(Stored items)
+++

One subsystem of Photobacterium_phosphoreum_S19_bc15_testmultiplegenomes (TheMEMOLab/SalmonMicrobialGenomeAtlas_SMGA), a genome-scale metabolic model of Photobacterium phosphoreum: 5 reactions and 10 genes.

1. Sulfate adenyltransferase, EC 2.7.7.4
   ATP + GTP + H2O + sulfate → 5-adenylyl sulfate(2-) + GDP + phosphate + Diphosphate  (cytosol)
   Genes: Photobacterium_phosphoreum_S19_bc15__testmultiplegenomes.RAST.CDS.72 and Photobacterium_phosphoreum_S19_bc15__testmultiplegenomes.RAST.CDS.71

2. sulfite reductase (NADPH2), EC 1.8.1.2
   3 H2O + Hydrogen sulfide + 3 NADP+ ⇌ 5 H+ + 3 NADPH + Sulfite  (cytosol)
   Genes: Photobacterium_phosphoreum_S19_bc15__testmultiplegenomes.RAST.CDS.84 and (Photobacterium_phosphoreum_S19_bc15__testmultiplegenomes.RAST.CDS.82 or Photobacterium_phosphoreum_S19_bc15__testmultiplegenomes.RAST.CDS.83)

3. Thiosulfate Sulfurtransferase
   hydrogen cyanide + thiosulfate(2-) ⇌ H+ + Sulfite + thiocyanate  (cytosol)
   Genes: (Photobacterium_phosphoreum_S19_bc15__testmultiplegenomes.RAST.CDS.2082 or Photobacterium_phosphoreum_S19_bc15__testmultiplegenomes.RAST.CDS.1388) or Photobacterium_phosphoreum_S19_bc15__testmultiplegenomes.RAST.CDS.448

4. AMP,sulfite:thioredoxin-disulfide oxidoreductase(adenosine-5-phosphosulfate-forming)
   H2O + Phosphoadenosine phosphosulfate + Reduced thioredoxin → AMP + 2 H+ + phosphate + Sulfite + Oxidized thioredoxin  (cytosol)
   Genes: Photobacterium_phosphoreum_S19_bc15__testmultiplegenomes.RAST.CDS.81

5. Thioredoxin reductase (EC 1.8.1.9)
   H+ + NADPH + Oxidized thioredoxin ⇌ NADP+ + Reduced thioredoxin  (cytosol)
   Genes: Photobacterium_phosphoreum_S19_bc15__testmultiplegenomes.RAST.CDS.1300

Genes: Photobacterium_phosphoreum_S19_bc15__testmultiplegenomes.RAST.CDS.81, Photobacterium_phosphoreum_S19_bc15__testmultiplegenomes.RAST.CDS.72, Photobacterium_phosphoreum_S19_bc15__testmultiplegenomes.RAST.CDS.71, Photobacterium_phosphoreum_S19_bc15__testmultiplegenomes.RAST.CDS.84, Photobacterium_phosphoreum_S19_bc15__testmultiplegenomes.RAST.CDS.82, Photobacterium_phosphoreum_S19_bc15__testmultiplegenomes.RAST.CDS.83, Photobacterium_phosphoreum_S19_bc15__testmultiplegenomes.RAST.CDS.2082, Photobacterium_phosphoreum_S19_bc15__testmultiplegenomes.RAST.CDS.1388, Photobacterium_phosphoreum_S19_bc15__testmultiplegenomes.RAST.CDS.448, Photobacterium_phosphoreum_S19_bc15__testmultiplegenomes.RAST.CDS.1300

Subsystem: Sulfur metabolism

+++

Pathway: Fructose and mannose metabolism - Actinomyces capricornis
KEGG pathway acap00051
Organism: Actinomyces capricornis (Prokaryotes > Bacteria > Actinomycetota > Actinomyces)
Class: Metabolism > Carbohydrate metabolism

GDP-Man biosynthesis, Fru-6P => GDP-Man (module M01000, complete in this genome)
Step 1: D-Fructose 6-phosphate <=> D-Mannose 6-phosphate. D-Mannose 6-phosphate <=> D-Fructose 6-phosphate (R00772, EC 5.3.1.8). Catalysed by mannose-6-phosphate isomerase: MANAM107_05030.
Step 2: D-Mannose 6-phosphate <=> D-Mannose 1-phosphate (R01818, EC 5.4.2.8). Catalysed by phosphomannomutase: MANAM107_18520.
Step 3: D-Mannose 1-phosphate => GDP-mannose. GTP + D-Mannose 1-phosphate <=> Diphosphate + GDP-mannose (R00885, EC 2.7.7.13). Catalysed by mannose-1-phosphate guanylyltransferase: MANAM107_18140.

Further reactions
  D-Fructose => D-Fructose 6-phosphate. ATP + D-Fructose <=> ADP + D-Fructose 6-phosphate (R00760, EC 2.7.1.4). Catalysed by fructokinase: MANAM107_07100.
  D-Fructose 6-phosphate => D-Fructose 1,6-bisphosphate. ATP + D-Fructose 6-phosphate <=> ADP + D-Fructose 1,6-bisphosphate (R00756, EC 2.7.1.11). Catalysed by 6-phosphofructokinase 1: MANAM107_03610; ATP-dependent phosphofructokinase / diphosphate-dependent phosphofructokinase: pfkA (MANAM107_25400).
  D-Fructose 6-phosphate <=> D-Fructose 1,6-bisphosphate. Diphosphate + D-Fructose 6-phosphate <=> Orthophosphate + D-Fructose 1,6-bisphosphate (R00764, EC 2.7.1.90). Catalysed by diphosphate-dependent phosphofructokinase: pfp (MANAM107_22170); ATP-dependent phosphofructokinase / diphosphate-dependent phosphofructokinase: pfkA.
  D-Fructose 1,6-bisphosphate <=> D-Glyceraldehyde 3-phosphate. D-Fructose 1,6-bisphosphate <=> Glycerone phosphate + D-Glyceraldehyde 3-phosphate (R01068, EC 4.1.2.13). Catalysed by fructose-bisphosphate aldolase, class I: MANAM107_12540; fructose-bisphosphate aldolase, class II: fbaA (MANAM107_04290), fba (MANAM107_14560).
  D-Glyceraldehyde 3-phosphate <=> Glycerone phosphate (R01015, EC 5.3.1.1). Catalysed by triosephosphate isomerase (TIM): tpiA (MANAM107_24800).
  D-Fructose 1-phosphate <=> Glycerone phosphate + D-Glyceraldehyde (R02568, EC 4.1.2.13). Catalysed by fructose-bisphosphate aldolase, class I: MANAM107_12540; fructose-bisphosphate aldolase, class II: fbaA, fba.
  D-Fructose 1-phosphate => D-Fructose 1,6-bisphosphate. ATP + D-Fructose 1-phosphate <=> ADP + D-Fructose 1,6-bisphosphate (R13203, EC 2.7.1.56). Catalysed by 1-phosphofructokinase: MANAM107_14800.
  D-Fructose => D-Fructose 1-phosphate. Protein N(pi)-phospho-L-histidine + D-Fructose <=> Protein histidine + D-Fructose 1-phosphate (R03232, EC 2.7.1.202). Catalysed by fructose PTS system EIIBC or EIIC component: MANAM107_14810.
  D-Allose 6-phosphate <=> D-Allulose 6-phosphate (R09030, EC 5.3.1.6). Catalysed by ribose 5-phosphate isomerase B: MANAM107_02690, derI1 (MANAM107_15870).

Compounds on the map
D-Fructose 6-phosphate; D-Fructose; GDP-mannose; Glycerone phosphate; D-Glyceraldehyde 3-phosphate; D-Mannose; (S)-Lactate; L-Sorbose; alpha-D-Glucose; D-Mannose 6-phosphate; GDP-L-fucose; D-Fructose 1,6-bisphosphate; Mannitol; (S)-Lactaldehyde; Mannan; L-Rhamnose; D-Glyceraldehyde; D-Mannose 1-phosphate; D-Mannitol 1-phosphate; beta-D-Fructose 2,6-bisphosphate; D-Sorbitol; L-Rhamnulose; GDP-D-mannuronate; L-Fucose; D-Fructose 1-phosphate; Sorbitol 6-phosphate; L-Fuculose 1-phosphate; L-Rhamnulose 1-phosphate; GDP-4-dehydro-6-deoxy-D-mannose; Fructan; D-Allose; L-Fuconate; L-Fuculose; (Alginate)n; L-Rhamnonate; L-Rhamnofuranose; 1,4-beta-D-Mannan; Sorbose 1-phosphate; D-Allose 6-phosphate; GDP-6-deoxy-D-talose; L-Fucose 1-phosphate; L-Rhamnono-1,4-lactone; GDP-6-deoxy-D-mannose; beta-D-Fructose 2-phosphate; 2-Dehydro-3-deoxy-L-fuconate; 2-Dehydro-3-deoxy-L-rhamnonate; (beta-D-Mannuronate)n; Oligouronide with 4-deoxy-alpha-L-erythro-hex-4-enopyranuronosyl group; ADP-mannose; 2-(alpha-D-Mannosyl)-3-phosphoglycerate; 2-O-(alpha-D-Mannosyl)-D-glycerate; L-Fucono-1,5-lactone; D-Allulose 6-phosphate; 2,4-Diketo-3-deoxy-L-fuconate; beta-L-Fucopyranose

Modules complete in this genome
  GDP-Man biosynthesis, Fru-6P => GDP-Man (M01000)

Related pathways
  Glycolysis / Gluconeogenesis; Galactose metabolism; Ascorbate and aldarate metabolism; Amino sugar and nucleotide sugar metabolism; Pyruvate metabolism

+++

#### [Task to complete]
From the entries above, extract only the lines running from the one containing "One subsystem of" through the one containing "3 H2O + Hydrogen", inclusive.

#### [Solved problem]
One subsystem of Photobacterium_phosphoreum_S19_bc15_testmultiplegenomes (TheMEMOLab/SalmonMicrobialGenomeAtlas_SMGA), a genome-scale metabolic model of Photobacterium phosphoreum: 5 reactions and 10 genes.

1. Sulfate adenyltransferase, EC 2.7.7.4
   ATP + GTP + H2O + sulfate → 5-adenylyl sulfate(2-) + GDP + phosphate + Diphosphate  (cytosol)
   Genes: Photobacterium_phosphoreum_S19_bc15__testmultiplegenomes.RAST.CDS.72 and Photobacterium_phosphoreum_S19_bc15__testmultiplegenomes.RAST.CDS.71

2. sulfite reductase (NADPH2), EC 1.8.1.2
   3 H2O + Hydrogen sulfide + 3 NADP+ ⇌ 5 H+ + 3 NADPH + Sulfite  (cytosol)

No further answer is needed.